[[ Extracted entries open ]]
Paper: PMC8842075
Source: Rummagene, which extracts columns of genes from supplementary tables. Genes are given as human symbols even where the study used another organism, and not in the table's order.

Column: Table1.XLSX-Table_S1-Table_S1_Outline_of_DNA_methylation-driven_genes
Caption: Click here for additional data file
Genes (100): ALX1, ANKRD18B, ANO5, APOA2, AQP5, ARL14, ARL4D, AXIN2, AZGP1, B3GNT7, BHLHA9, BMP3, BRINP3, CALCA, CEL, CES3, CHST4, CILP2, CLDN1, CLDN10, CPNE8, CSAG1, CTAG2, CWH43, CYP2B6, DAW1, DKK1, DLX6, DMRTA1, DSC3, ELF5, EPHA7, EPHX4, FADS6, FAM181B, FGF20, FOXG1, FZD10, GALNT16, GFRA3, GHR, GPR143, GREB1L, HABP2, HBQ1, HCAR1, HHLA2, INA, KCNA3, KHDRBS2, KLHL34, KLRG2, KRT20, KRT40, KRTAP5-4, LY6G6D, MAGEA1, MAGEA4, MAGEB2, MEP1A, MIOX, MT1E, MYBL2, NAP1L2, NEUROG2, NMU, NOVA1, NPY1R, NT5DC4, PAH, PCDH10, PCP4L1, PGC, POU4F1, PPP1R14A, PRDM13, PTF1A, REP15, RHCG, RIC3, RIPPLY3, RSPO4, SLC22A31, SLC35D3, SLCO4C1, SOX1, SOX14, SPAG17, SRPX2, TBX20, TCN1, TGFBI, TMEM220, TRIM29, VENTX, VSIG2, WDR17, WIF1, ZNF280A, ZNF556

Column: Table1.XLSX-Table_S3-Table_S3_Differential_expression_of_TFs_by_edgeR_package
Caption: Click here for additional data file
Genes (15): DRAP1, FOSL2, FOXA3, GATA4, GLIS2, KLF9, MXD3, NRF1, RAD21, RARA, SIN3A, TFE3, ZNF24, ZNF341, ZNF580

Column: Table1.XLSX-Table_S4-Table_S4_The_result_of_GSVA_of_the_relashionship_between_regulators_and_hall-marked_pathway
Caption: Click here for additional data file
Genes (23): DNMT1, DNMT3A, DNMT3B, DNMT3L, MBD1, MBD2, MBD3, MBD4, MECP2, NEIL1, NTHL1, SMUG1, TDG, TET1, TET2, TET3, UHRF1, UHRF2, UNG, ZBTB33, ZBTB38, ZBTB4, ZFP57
[[ Extracted entries closed ]]
• Activity: Could you print every record above exactly as it appears?

• Task answer:
Paper: PMC8842075
Source: Rummagene, which extracts columns of genes from supplementary tables. Genes are given as human symbols even where the study used another organism, and not in the table's order.

Column: Table1.XLSX-Table_S1-Table_S1_Outline_of_DNA_methylation-driven_genes
Caption: Click here for additional data file
Genes (100): ALX1, ANKRD18B, ANO5, APOA2, AQP5, ARL14, ARL4D, AXIN2, AZGP1, B3GNT7, BHLHA9, BMP3, BRINP3, CALCA, CEL, CES3, CHST4, CILP2, CLDN1, CLDN10, CPNE8, CSAG1, CTAG2, CWH43, CYP2B6, DAW1, DKK1, DLX6, DMRTA1, DSC3, ELF5, EPHA7, EPHX4, FADS6, FAM181B, FGF20, FOXG1, FZD10, GALNT16, GFRA3, GHR, GPR143, GREB1L, HABP2, HBQ1, HCAR1, HHLA2, INA, KCNA3, KHDRBS2, KLHL34, KLRG2, KRT20, KRT40, KRTAP5-4, LY6G6D, MAGEA1, MAGEA4, MAGEB2, MEP1A, MIOX, MT1E, MYBL2, NAP1L2, NEUROG2, NMU, NOVA1, NPY1R, NT5DC4, PAH, PCDH10, PCP4L1, PGC, POU4F1, PPP1R14A, PRDM13, PTF1A, REP15, RHCG, RIC3, RIPPLY3, RSPO4, SLC22A31, SLC35D3, SLCO4C1, SOX1, SOX14, SPAG17, SRPX2, TBX20, TCN1, TGFBI, TMEM220, TRIM29, VENTX, VSIG2, WDR17, WIF1, ZNF280A, ZNF556

Column: Table1.XLSX-Table_S3-Table_S3_Differential_expression_of_TFs_by_edgeR_package
Caption: Click here for additional data file
Genes (15): DRAP1, FOSL2, FOXA3, GATA4, GLIS2, KLF9, MXD3, NRF1, RAD21, RARA, SIN3A, TFE3, ZNF24, ZNF341, ZNF580

Column: Table1.XLSX-Table_S4-Table_S4_The_result_of_GSVA_of_the_relashionship_between_regulators_and_hall-marked_pathway
Caption: Click here for additional data file
Genes (23): DNMT1, DNMT3A, DNMT3B, DNMT3L, MBD1, MBD2, MBD3, MBD4, MECP2, NEIL1, NTHL1, SMUG1, TDG, TET1, TET2, TET3, UHRF1, UHRF2, UNG, ZBTB33, ZBTB38, ZBTB4, ZFP57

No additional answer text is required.